Instructions for the task —
Copy all lines containing the string "expression" from the records below.

Data extracts —

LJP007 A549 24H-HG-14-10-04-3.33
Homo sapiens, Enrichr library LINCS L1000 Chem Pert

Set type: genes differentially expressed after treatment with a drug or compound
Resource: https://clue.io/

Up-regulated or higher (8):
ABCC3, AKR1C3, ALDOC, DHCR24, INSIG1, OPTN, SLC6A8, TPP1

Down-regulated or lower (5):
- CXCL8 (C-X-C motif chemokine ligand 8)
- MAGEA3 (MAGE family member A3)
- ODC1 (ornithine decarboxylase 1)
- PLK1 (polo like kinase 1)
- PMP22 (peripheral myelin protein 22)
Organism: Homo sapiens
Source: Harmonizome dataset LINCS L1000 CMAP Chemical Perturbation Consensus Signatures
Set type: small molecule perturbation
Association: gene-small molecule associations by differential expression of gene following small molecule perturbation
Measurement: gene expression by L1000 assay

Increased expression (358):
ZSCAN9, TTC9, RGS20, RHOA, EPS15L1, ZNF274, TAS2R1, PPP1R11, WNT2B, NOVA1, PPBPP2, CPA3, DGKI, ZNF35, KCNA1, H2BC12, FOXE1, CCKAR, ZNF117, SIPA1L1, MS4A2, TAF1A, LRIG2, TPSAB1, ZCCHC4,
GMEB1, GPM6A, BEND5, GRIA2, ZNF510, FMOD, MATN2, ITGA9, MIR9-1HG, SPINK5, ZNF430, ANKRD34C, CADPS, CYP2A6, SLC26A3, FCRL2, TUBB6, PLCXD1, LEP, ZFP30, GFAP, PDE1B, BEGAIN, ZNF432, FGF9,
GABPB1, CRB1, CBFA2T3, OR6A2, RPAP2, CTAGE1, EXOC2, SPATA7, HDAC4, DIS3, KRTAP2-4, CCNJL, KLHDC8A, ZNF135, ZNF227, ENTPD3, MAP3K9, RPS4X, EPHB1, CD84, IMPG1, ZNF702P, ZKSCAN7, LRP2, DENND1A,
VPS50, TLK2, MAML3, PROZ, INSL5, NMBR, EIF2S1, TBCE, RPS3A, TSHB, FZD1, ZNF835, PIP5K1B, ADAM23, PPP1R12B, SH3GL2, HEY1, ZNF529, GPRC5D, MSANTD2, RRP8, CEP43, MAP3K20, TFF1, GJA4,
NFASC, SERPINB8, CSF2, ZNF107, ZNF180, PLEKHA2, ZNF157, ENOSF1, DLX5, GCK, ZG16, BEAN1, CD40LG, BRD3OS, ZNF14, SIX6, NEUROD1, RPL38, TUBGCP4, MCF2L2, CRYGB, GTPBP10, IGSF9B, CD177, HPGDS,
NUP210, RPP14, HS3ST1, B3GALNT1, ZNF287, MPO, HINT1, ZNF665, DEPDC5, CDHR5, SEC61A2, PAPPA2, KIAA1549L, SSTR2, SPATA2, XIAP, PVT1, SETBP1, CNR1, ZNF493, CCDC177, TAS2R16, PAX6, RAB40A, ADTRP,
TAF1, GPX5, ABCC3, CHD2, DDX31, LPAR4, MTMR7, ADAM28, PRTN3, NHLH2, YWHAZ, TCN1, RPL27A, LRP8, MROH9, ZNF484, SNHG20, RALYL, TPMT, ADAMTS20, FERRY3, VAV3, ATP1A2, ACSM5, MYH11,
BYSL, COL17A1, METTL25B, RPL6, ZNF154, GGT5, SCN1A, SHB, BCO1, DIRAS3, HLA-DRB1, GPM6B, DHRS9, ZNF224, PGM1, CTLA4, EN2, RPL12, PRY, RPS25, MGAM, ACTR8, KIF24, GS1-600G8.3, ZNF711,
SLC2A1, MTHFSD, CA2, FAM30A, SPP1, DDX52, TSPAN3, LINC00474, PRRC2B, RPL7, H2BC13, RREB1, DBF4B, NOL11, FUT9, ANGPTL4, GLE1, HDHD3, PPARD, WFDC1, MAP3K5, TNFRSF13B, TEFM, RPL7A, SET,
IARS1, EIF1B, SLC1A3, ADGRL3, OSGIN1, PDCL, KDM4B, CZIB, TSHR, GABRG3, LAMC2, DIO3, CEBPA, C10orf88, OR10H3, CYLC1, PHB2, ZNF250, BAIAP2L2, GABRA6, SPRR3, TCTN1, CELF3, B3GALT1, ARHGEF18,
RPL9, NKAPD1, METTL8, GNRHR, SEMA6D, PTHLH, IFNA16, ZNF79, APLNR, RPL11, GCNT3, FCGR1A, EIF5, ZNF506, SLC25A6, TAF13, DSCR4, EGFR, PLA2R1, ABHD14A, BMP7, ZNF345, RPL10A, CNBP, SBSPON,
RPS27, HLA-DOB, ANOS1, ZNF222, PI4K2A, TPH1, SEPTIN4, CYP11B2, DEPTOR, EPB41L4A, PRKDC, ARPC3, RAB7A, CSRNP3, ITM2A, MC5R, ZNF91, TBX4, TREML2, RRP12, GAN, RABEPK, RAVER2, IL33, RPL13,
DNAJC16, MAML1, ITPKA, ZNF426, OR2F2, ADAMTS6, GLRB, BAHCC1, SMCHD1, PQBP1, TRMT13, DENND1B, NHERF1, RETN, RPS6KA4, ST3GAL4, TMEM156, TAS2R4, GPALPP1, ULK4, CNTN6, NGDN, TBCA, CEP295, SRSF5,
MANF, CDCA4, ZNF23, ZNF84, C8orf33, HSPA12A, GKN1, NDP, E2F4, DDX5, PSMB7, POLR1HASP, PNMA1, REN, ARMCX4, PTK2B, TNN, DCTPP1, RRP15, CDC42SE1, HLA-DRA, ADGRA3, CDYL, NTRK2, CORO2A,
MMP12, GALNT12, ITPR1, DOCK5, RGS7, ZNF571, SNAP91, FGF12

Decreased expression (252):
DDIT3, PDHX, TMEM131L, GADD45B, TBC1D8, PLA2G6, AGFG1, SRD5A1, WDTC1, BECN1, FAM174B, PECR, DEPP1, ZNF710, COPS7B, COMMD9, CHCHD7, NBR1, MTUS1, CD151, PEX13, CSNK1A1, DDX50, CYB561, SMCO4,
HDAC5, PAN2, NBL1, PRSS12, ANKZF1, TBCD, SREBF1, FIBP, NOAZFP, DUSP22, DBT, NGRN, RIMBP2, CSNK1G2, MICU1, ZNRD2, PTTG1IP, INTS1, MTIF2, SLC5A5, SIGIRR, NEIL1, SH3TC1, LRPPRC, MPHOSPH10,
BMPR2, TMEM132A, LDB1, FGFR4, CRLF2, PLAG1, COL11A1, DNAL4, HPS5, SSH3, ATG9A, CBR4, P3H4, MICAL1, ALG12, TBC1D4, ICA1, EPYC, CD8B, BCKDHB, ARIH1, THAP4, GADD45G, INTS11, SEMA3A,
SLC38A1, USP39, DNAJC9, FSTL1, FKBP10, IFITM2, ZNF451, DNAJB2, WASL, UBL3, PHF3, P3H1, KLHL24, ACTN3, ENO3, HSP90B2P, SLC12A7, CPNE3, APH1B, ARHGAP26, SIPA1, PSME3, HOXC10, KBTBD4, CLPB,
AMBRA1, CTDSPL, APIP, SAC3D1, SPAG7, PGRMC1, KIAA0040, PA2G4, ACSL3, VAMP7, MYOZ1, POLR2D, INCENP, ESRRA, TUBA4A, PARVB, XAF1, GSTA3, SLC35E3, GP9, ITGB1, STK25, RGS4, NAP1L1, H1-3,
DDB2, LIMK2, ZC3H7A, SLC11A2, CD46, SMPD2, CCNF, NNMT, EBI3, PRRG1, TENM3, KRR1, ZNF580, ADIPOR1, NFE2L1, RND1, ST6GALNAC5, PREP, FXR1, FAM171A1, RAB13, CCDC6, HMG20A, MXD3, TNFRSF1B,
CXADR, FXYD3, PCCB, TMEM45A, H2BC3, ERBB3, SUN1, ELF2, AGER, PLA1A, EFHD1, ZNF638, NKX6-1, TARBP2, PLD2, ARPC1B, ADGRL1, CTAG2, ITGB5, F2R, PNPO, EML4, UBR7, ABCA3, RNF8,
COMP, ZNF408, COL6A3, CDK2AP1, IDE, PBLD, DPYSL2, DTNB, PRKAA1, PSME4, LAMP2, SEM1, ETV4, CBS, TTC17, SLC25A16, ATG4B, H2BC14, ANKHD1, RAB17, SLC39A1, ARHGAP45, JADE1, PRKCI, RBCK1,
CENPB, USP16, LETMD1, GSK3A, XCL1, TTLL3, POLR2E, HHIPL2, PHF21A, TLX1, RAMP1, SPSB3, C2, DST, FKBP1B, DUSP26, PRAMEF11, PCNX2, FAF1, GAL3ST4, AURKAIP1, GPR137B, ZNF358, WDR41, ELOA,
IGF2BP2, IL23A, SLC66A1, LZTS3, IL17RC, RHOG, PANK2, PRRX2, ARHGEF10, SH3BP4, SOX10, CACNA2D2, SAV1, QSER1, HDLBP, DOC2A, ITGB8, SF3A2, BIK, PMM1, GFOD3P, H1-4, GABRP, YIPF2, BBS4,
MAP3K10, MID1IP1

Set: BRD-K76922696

--

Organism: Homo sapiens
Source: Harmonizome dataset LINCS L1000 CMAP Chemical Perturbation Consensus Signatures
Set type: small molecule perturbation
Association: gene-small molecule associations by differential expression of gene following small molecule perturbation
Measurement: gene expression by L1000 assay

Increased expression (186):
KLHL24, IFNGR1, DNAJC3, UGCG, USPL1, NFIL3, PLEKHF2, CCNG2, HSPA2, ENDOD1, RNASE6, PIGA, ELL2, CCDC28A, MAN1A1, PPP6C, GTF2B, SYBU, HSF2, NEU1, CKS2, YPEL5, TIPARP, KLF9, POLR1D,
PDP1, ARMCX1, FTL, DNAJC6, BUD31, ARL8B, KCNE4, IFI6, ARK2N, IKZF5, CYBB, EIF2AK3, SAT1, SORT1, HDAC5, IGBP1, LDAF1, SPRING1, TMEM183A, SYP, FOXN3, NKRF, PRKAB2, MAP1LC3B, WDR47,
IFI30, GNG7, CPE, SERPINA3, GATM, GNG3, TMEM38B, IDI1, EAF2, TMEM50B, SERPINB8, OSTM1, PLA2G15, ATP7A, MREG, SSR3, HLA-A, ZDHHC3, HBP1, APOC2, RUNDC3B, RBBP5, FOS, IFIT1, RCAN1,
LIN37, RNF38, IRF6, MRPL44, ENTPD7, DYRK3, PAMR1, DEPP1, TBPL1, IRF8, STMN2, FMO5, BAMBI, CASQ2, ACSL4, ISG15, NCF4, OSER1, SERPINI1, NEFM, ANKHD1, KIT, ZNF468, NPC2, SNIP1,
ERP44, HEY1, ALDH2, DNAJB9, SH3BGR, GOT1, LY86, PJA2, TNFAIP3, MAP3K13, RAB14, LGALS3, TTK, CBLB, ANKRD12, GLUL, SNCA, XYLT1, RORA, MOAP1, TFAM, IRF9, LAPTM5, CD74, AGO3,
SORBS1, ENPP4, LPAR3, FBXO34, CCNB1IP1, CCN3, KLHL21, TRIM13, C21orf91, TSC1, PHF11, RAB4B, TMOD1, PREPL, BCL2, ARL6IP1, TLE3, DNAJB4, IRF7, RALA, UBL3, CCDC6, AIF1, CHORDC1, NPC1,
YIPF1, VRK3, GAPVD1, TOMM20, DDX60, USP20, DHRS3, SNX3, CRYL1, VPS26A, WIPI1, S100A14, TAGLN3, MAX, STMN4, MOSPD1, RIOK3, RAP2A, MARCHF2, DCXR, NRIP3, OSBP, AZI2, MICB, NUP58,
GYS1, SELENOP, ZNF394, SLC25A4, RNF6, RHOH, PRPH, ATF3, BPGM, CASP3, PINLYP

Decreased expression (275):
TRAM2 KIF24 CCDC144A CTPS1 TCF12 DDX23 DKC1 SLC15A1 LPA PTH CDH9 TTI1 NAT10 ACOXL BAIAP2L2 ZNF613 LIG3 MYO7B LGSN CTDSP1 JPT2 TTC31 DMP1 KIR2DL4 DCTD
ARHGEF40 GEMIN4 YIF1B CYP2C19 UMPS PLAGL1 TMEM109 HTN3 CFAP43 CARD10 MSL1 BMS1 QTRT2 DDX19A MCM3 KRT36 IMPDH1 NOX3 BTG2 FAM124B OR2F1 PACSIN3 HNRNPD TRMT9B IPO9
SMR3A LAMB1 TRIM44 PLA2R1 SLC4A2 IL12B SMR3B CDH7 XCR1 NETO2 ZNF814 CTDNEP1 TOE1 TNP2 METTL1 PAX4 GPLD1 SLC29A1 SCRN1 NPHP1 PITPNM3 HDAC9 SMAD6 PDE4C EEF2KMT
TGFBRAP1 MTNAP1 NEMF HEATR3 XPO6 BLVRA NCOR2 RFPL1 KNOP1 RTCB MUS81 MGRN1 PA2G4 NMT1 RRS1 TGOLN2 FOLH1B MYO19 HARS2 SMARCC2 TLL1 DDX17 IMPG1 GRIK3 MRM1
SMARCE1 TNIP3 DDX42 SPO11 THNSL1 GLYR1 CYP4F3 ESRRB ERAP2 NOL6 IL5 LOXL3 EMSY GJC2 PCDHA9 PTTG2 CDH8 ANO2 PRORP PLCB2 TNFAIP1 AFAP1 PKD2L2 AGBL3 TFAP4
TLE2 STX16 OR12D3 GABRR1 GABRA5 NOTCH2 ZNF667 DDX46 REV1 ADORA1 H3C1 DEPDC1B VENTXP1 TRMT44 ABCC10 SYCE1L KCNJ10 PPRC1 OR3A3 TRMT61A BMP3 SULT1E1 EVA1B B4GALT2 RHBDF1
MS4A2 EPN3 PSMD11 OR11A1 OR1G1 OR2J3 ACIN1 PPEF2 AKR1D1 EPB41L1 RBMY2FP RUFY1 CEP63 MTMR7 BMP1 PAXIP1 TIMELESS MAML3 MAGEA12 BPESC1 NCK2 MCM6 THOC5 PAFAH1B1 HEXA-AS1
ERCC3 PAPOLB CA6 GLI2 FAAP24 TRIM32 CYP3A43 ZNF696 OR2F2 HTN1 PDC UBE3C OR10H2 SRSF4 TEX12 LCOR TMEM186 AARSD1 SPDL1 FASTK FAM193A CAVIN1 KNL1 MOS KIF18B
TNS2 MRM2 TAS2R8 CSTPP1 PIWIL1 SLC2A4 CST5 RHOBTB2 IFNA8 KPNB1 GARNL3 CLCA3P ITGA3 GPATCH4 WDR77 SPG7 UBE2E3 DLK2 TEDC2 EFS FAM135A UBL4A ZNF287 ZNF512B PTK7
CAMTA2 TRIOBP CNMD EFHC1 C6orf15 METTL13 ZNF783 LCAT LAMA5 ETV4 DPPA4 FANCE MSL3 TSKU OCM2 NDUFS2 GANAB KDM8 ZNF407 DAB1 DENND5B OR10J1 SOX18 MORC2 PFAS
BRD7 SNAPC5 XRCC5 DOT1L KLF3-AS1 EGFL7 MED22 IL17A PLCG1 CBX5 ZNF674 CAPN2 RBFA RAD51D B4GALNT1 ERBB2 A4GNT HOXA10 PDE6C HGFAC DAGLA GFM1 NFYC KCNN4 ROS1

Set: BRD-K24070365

Task output —
Association: gene-small molecule associations by differential expression of gene following small molecule perturbation
Measurement: gene expression by L1000 assay
Increased expression (358):
Decreased expression (252):
Association: gene-small molecule associations by differential expression of gene following small molecule perturbation
Measurement: gene expression by L1000 assay
Increased expression (186):
Decreased expression (275):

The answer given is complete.